Photographie en noir et blanc granuleuse : portrait en gros plan de Sam Lomprez regardant l'appareil photo, la main près du visage, dans un intérieur lumineux aux contours flous. CV et informations de l'artiste Sam Lomprez : https://lomprezsam.com/Informations
Ce portrait en noir et blanc saisit un instant d'intimité frontal, où le regard croise directement l'objectif dans un cadre épuré. La granularité de l'image et la fadeur controlée de la tonalité renforcent une présence immédiate, presque confessionnelle. Le geste de la main portée au visage ancre le moment dans une posture de réflexion ou d'introspection.
La figure regarde l'appareil avec une intensité calme, la main remontée vers le menton ou la joue dans une pause pensée. Ce n'est pas un geste dramatique mais une attitude suspendue, celle du moment où l'on se recueille ou se concentre. L'énergie est interne, retenue : le portrait documente moins une action qu'une présence, une disponibilité du regard face au photographie.

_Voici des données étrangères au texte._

# gastrulation

Organism: Canis lupus familiaris
Source: Gene Ontology annotations
Aspect: biological process
Evidence codes: IEA electronic annotation

A complex and coordinated series of cellular movements that occurs at the end of cleavage during embryonic development of most animals. The details of gastrulation vary from species to species, but usually result in the formation of the three primary germ layers, ectoderm, mesoderm and endoderm.

Genes annotated directly: involved in, IEA (4):
- LMBRD1 (LMBR1 domain containing 1)
- SMAD2 (SMAD family member 2)
- MESP1 (mesoderm posterior bHLH transcription factor 1)
- NR4A3 (nuclear receptor subfamily 4 group A member 3)

Further genes annotated to more specific terms (51):
- ATOH8 (atonal bHLH transcription factor 8)
- BMP4 (bone morphogenetic protein 4)
- COL12A1 (collagen type XII alpha 1 chain)
- COL4A2 (collagen type IV alpha 2 chain)
- COL6A1 (collagen type VI alpha 1 chain)
- COL8A1 (collagen type VIII alpha 1 chain)
- CRB2 (crumbs cell polarity complex component 2)
- CTR9 (CTR9 homolog, Paf1/RNA polymerase II complex component)
- DUSP1 (dual specificity phosphatase 1)
- DUSP2 (dual specificity phosphatase 2)
- DUSP4 (dual specificity phosphatase 4)
- DUSP5 (dual specificity phosphatase 5)
- EOMES (eomesodermin)
- FN1 (fibronectin 1)
- INHBA (inhibin subunit beta A)
- ITGA2 (integrin subunit alpha 2)
- ITGA3 (integrin subunit alpha 3)
- ITGA4 (integrin subunit alpha 4)
- ITGA5 (integrin subunit alpha 5)
- ITGA7 (integrin subunit alpha 7)
- ITGA8 (integrin subunit alpha 8)
- ITGAV (integrin subunit alpha V)
- ITGB5 (integrin subunit beta 5)
- KDM6B (lysine demethylase 6B)
- LAMA3 (laminin subunit alpha 3)
- LAMB3 (laminin subunit beta 3)
- LEO1 (LEO1 homolog, Paf1/RNA polymerase II complex component)
- LHX1 (LIM homeobox 1)
- MESP2 (mesoderm posterior bHLH transcription factor 2)
- MIXL1 (Mix paired-like homeobox)
- MMP14 (matrix metallopeptidase 14)
- MMP15 (matrix metallopeptidase 15)
- MMP2 (matrix metallopeptidase 2)
- MMP8 (matrix metallopeptidase 8)
- MMP9 (matrix metallopeptidase 9)
- MSGN1 (mesogenin 1)
- NODAL (nodal growth differentiation factor)
- NPHP3 (nephrocystin 3)
- PAF1 (PAF1 homolog, Paf1/RNA polymerase II complex component)
- PRICKLE1 (prickle planar cell polarity protein 1)
- RTF1 (RTF1 homolog, Paf1/RNA polymerase II complex component)
- SETD2 (SET domain containing 2, histone lysine methyltransferase)
- SIX2 (SIX homeobox 2)
- SNAI1 (snail family transcriptional repressor 1)
- SOX17 (SRY-box transcription factor 17)
- SOX7 (SRY-box transcription factor 7)
- TAF10 (TATA-box binding protein associated factor 10)
- TASOR (transcription activation suppressor)
- TBX19 (T-box transcription factor 19)
- TBXT (T-box transcription factor T)
- VTN (vitronectin)

Identifier: GO:0007369
Parent terms: is a embryonic morphogenesis
Child terms with annotated genes: gastrulation with mouth forming second (3); formation of primary germ layer (48); cell migration involved in gastrulation (1); convergent extension involved in gastrulation (1); mesodermal to mesenchymal transition involved in gastrulation (1)
Transcription factor: EGR3 (early growth response 3)
Species: Homo sapiens
Database: ChEA3 tissue library, retina
Content: genes co-expressed with the factor in samples of this tissue

Co-expressed genes (300):
TMCO5B, MTND1P15, ADGRF2P, MOBP, MTND5P35, MTND5P3, TNIP3, SPTA1, MTND4P8, CYP2B7P, MTCYBP16, PLA2G2D, MTCO1P51, KIR2DL3, ZNF774, SSX2, SRARP, RP11-167N24.3, MTND4P22, MTCO1P11, LALBA, RP11-638I8.1, MUC17, HTN3, SULT2A1,
CNR2, MTCO3P39, OR2T27, MZB1, TRGV8, TPRXL, SKINT1L, CSN2, BMS1P8, SLC27A5, CD84, MTND5P9, CYP4F11, MTCO2P31, AL356289.1, AC079248.1, ANXA13, ATP5PDP1, RBMY2FP, RPS4XP5, DNAH8, MTND5P27, EFCAB12, BORCS8, MTND6P14,
RP11-47I22.4, MTND5P16, OR4D9, WFDC12, AL138479.3, PGLYRP4, LPAL2, CCL4, XCR1, RP11-128B16.5, IGHV3-16, EIF4BP4, RP11-342M3.2, TRPM8, MTND1P20, ZNF200, BMS1P17, SEL1L2, UMOD, CYP4F8, CHIAP2, ABCA9, PRDM7, TTC6, MAB21L4,
RP11-1003J3.1, GIMAP5, EPPIN, OR4N2, CA5A, DEFB116, GFI1B, RP11-846F4.6, RP3-393P12.1, ARHGAP15, OR51G1, TRPM6, MOSPD2, TESPA1, RP11-749H20.3, SSX3, AC008072.1, HTN1, SPATA2P1, CYP2C9, TAT, DIPK2B, CLEC9A, KIR3DX1, MTCO3P4,
SPATA31D4, FMO5, TBC1D8B, ADGRF1, BLK, MTND5P13, ADCY10, SPATA31D2P, TMEM45A, AKNAD1, RCSD1, ATAD3C, MTND5P24, SLC19A4P, MTCO3P13, ANKRD26P1, HLA-DQB2, RP11-526A4.1, PATE2, GSTA12P, PACRGL, TNFRSF9, SPN, LMNTD1, SLC7A7,
TCAF2, ELOC, ADAMTS4, RP11-455G16.1, OR10J9P, MTND2P12, FGR, HNRNPCP9, MECOM, RPL7L1P10, AP005901.1, OR7E94P, SLFN12L, MAB21L3, SFTPB, OR4A14P, RP11-814E24.1, AC008565.1, DPPA4, IGHVII-51-2, OLR1, MTCYBP7, COL28A1, HTRA4, USHBP1,
CTC-281F24.3, KLHL6, OR9I3P, ASTN2, MTATP6P17, VWA7, OFD1P12Y, SULT1C5P, SHE, WDR93, CFAP107, PATE4, WHAMMP2, MTCO3P7, FCRL2, NANOG, LRRC37A5P, OR5AR1, RP11-271K11.5, IQCF3, MTND5P32, HRG, C8orf34, APELA, GABRP,
SLC18A1, OR7E99P, ABO, RP11-9J18.1, KCNJ5, FCGR2B, MTND1P28, CD3G, HYKK, TMCO5A, FAM216B, OFCC1, THAP12P9, MCOLN2, PRAMEF1, CRYBB2P1, CD1E, TPM3P9, C9orf152, WHAMMP3, SLC25A45, CTC-250P20.1, ZNF519P3, PGBD4, OLA1P3,
ADGRE4P, AKR1B15, RP11-386I23.1, H2ACP1, RBMY2OP, RP11-321E2.12, TLR10, KCNE4, KRTAP26-1, TTC34, MTND2P4, KIAA2012, SPATA31D5P, GADL1, GLIPR1L2, BLOC1S6, NECTIN4-AS1, RP11-1281K21.10, NPAP1P6, OR2Z1, KCNV1, FAM181B, RP11-402K9.1, MROH2B, WDR95P,
CD40LG, USP17L16P, ATP9B, CD1A, BCORP1, FRG2FP, NOS1, LINC00680, KRTAP3-4P, TSPY3, RP11-287F9.1, SIGLECL1, BP-2171C21.2, OR11G1P, PRND, RP11-249L12.1, ERVFRD-3, SERTAD4BP, TAC4, AC004980.9, RPS20P1, FCRL3, GYG2P1, CR1L, ZNF480,
SLC22A9, SULT1B1, C4BPB, SMR3B, DYTN, RP11-1217F2.20, AC010091.1, LRRC37A9P, ATP10B, FAM197Y7, MIPOL1, POTEC, PRKCH, TREM1, CEACAM8, AC007875.2, JAML, RP4-569D19.5, CTD-2311M21.2, HMGB1P17, OPRM1, PRSS1, RHOH, RDH16, GPRASP3P1,
RP5-1063M23.3, ACSM5P1, RP11-307A17.2, AP002962.1, MS4A18, SLC2A5, IYD, PDE1B, TG, MTCO3P24, ZNF556, CYP4A11, SPATA6L, LRRC74B, CHP2, FCRL5, VWA3B, AC009237.4, LILRB4, UBTFL1, PPIAL4G, KMO, MIA2, SLC11A1, LRRC77P
Pathway: Noncanonical Wnt signaling pathway
Species: Rattus norvegicus
Database: NCI-Nature Pathway Interaction Database, Enrichment Map gene sets
Note: members projected from human orthologs

Genes (25):
- Tab2 (TGF-beta activated kinase 1/MAP3K7 binding protein 2)
- Fzd6 (frizzled class receptor 6)
- Prkcz (protein kinase C, zeta)
- Arrb2 (arrestin, beta 2)
- Flna (filamin A)
- Map3k7 (mitogen activated protein kinase kinase kinase 7)
- Fzd5 (frizzled class receptor 5)
- Ror2 (receptor tyrosine kinase-like orphan receptor 2)
- Yes1 (YES proto-oncogene 1, Src family tyrosine kinase)
- Rhoa (ras homolog family member A)
- Mapk9 (mitogen-activated protein kinase 9)
- Rac1 (Rac family small GTPase 1)
- Daam1 (dishevelled associated activator of morphogenesis 1)
- Fzd2 (frizzled class receptor 2)
- Chd7 (chromodomain helicase DNA binding protein 7)
- Camk2a (calcium/calmodulin-dependent protein kinase II alpha)
- Pparg (peroxisome proliferator-activated receptor gamma)
- Nlk (nemo like kinase)
- Csnk1a1 (casein kinase 1, alpha 1)
- Mapk8 (mitogen-activated protein kinase 8)
- Wnt5a (Wnt family member 5A)
- Dvl1 (dishevelled segment polarity protein 1)
- Cthrc1 (collagen triple helix repeat containing 1)
- Dvl3 (dishevelled segment polarity protein 3)
- Mapk10 (mitogen activated protein kinase 10)
Genes annotated directly: involved in, IBA; ISO (14):
- Bfar (bifunctional apoptosis regulator)
- Kbtbd6 (kelch repeat and BTB (POZ) domain containing 6)
- Kbtbd7 (kelch repeat and BTB (POZ) domain containing 7)
- Kctd17 (potassium channel tetramerisation domain containing 17)
- Psmb9 (proteasome (prosome, macropain) subunit, beta type 9 (large multifunctional peptidase 2))
- Smurf1 (SMAD specific E3 ubiquitin protein ligase 1)
- Spopfm3 (speckle-type BTB/POZ protein family member 3)
- Tdpoz1 (TD and POZ domain containing 1)
- Tdpoz2 (TD and POZ domain containing 2)
- Tdpoz3 (TD and POZ domain containing 3)
- Tdpoz4 (TD and POZ domain containing 4)
- Tdpoz5 (TD and POZ domain containing 5)
- Tdpoz8 (TD and POZ domain containing 8)
- Trip12 (thyroid hormone receptor interactor 12)

Complexes and other annotated entities (8):
- Beta-catenin destruction core complex, Apc-Axin1-Gsk3b variant: involved in, NAS PMID:9601641
- Beta-catenin destruction core complex, Apc2-Axin2-Gsk3a variant: involved in, NAS PMID:9601641
- Beta-catenin destruction core complex, Apc2-Axin1-Gsk3a variant: involved in, NAS PMID:9601641
- Beta-catenin destruction core complex, Apc-Axin2-Gsk3a variant: involved in, NAS PMID:9601641
- Beta-catenin destruction core complex, Apc-Axin2-Gsk3b variant: involved in, NAS PMID:9601641
- Beta-catenin destruction core complex, Apc2-Axin2-Gsk3b: involved in, NAS PMID:9601641
- Beta-catenin destruction core complex, Apc2-Axin1-Gsk3b variant: involved in, NAS PMID:9601641
- Beta-catenin destruction core complex, Apc-Axin1-Gsk3a variant: involved in, NAS PMID:9601641

Further genes annotated to more specific terms (84):
- Abce1 (ATP-binding cassette, sub-family E member 1)
- Akirin2 (akirin 2)
- Amn1 (antagonist of mitotic exit network 1)
- Anapc1 (anaphase promoting complex subunit 1)
- Anapc10 (anaphase promoting complex subunit 10)
- Anapc13 (anaphase promoting complex subunit 13)
- Anapc15 (anaphase promoting complex C subunit 15)
- Anapc16 (anaphase promoting complex subunit 16)
- Anapc2 (anaphase promoting complex subunit 2)
- Anapc4 (anaphase promoting complex subunit 4)
- Anapc5 (anaphase-promoting complex subunit 5)
- Anapc7 (anaphase promoting complex subunit 7)
- Ascc2 (activating signal cointegrator 1 complex subunit 2)
- Ascc3 (activating signal cointegrator 1 complex subunit 3)
- Ate1 (arginyltransferase 1)
- Ccnf (cyclin F)
- Cdc16 (CDC16 cell division cycle 16)
- Cdc20 (cell division cycle 20)
- Cdc20b (cell division cycle 20B)
- Cdc23 (CDC23 cell division cycle 23)
- Cdc26 (cell division cycle 26)
- Cdc27 (cell division cycle 27)
- Cul2 (cullin 2)
- Dcaf12 (DDB1 and CUL4 associated factor 12)
- Dmac2 (distal membrane arm assembly complex 2)
- Ecrg4 (ECRG4 augurin precursor)
- Elob (elongin B)
- Elobl (elongin B-like)
- Eloc (elongin C)
- Fbxl12 (F-box and leucine-rich repeat protein 12)
- Fbxl13 (F-box and leucine-rich repeat protein 13)
- Fbxl14 (F-box and leucine-rich repeat protein 14)
- Fbxl15 (F-box and leucine-rich repeat protein 15)
- Fbxl16 (F-box and leucine-rich repeat protein 16)
- Fbxl18 (F-box and leucine-rich repeat protein 18)
- Fbxl2 (F-box and leucine-rich repeat protein 2)
- Fbxl20 (F-box and leucine-rich repeat protein 20)
- Fbxl21 (F-box and leucine-rich repeat protein 21)
- Fbxl4 (F-box and leucine-rich repeat protein 4)
- Fbxl5 (F-box and leucine-rich repeat protein 5)
- Fbxl6 (F-box and leucine-rich repeat protein 6)
- Fbxl7 (F-box and leucine-rich repeat protein 7)
- Fbxl8 (F-box and leucine-rich repeat protein 8)
- Fbxl9 (F-box and leucine-rich repeat protein 9)
- Fbxo17 (F-box protein 17)
- Fbxo2 (F-box protein 2)
- Fbxo22 (F-box protein 22)
- Fbxo24 (F-box protein 24)
- Fbxo27 (F-box protein 27)
- Fbxo3 (F-box protein 3)
- Fbxo38 (F-box protein 38)
- Fbxo39 (F-box protein 39)
- Fbxo4 (F-box protein 4)
- Fbxo42 (F-box protein 42)
- Fbxo46 (F-box protein 46)
- Fbxo48 (F-box protein 48)
- Fbxo6 (F-box protein 6)
- Fbxw4 (F-box and WD-40 domain protein 4)
- Flcn (folliculin)
- Fnip1 (folliculin interacting protein 1)
- Fzr1 (fizzy and cell division cycle 20 related 1)
- Klhdc1 (kelch domain containing 1)
- Klhdc10 (kelch domain containing 10)
- Klhl15 (kelch-like 15)
- Ltn1 (listerin E3 ubiquitin protein ligase 1)
- Map3k7 (mitogen-activated protein kinase kinase kinase 7)
- Mtor (mechanistic target of rapamycin kinase)
- Nccrp1 (non-specific cytotoxic cell receptor protein 1 homolog (zebrafish))
- Ncoa3 (nuclear receptor coactivator 3)
- Nemf (nuclear export mediator factor)
- Rara (retinoic acid receptor, alpha)
- Riok3 (RIO kinase 3)
- Rnf10 (ring finger protein 10)
- Rps6kb1 (ribosomal protein S6 kinase B1)
- Rragc (Ras-related GTP binding C)
- Rxra (retinoid X receptor alpha)
- Trip4 (thyroid hormone receptor interactor 4)
- Trpc4ap (transient receptor potential cation channel, subfamily C, member 4 associated protein)
- Ube2u (ubiquitin-conjugating enzyme E2U (putative))
- Ubr3 (ubiquitin protein ligase E3 component n-recognin 3)
- Usp10 (ubiquitin specific peptidase 10)
- Wwtr1 (WW domain containing transcription regulator 1)
- Zfp574 (zinc finger protein 574)
- Zfp598 (zinc finger protein 598)

GO term: proteasome-mediated ubiquitin-dependent protein catabolic process
The chemical reactions and pathways resulting in the breakdown of a protein or peptide by hydrolysis of its peptide bonds, initiated by the covalent attachment of ubiquitin, and mediated by the proteasome.
Identifier: GO:0043161
Synonyms: proteasomal pathway; proteasomal ubiquitin-dependent protein breakdown; proteasomal ubiquitin-dependent protein catabolic process; proteasomal ubiquitin-dependent protein catabolism; proteasomal ubiquitin-dependent protein degradation
Parent terms: is a ubiquitin-dependent protein catabolic process; is a proteasomal protein catabolic process
Child terms with annotated genes: anaphase-promoting complex-dependent catabolic process (24); SCF-dependent proteasomal ubiquitin-dependent protein catabolic process (70); ubiquitin-dependent protein catabolic process via the N-end rule pathway (6); cytoplasm protein quality control by the ubiquitin-proteasome system (3); nuclear protein quality control by the ubiquitin-proteasome system (7); ubiquitin-dependent protein catabolic process via the C-end degron rule pathway (18); ribosome-associated ubiquitin-dependent protein catabolic process (11)
Organism: Drosophila melanogaster
Source: FlyBase phenotype annotations (phenotypic class, or the anatomical structure affected)

Genes whose perturbation gives this phenotype (5):
- pnt (pointed): pnt<Δ88> (increased number) PMID:29869981
- bib (big brain): bib<S1538> (increased number) PMID:29869981
- mam (mastermind): mam<S4648> (increased number) PMID:29869981; mam<S0669> (increased number) PMID:29869981
- edl (ETS-domain lacking): edl<k06602> PMID:29869981
- htl (heartless): htl<YY262> PMID:29869981

Phenotype: embryonic heart ostial cardioblast
Embryonic cardioblast that will become a larval ostial cell (Molina and Cripps, 2001).They can be recognized by their expression of seven up, and in the assembled dorsal vessel of the late embryo, there are two in each of hemisegments A5-A7 (Molina and Cripps, 2001; Zaffran et al., 2006; Chen et al., 2016). They begin to differentiate into ostial cells at the end of embryogenesis (Lehmacher et al., 2012).
Identifier: FBbt:00007324
Parent terms: is a embryonic heart cardioblast; is a embryonic ostial cardioblast
GO term: actin-myosin filament sliding
Species: Homo sapiens
Database: Gene Ontology annotations
Description: The sliding movement of actin thin filaments and myosin thick filaments past each other.
Identifier: GO:0033275
Parent terms: is a actin-mediated cell contraction
Child terms with annotated genes: muscle filament sliding (15)
Aspect: biological process
Evidence codes: IBA biological aspect of ancestor; IMP mutant phenotype; ISS sequence or structural similarity

Genes annotated directly (2):
- ACTC1 (actin alpha cardiac muscle 1): involved in, IMP PMID:19799913; IBA
- MYL11 (myosin light chain 11): involved in, ISS

Further genes annotated to more specific terms (15):
MYH3, TNNC1, TPM1, TNNI3, MYH6, TNNT2, TTN, MYL6, MYL6B, MYH2, MYH4, TCAP, MYH8, MYL1, MYH7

Le cadrage serré concentre toute l'attention sur la tête et le buste, éliminant les distractions contextuelles. La lumière provient de face et des côtés, modelant les traits sans créer d'ombres agressives ; elle laisse le fond intérieur volontairement dépourvu de netteté, maintenu en arrière-plan lointain. La grain visible, grain organique du médium utilisé, donne à l'image une texture tactile qui rapproche l'observateur. Les contrastes sobres — noir, blanc, gris — construisent une simplicité formelle qui met le regard au centre.
Ce portrait de face raconte la pratique documentaire d'un regard qui s'interroge et s'expose, plutôt qu'il ne la dissimule. L'absence de décor élaboré, la nudité volontaire de la composition, disent quelque chose de la transparence : la photographie devient une rencontre sobre, presque un appel. Le tempérament noir et blanc, associé à cette clarté formelle, inscrit le sujet dans une filiation de portraiture directe où le visage prime et parle de lui-même.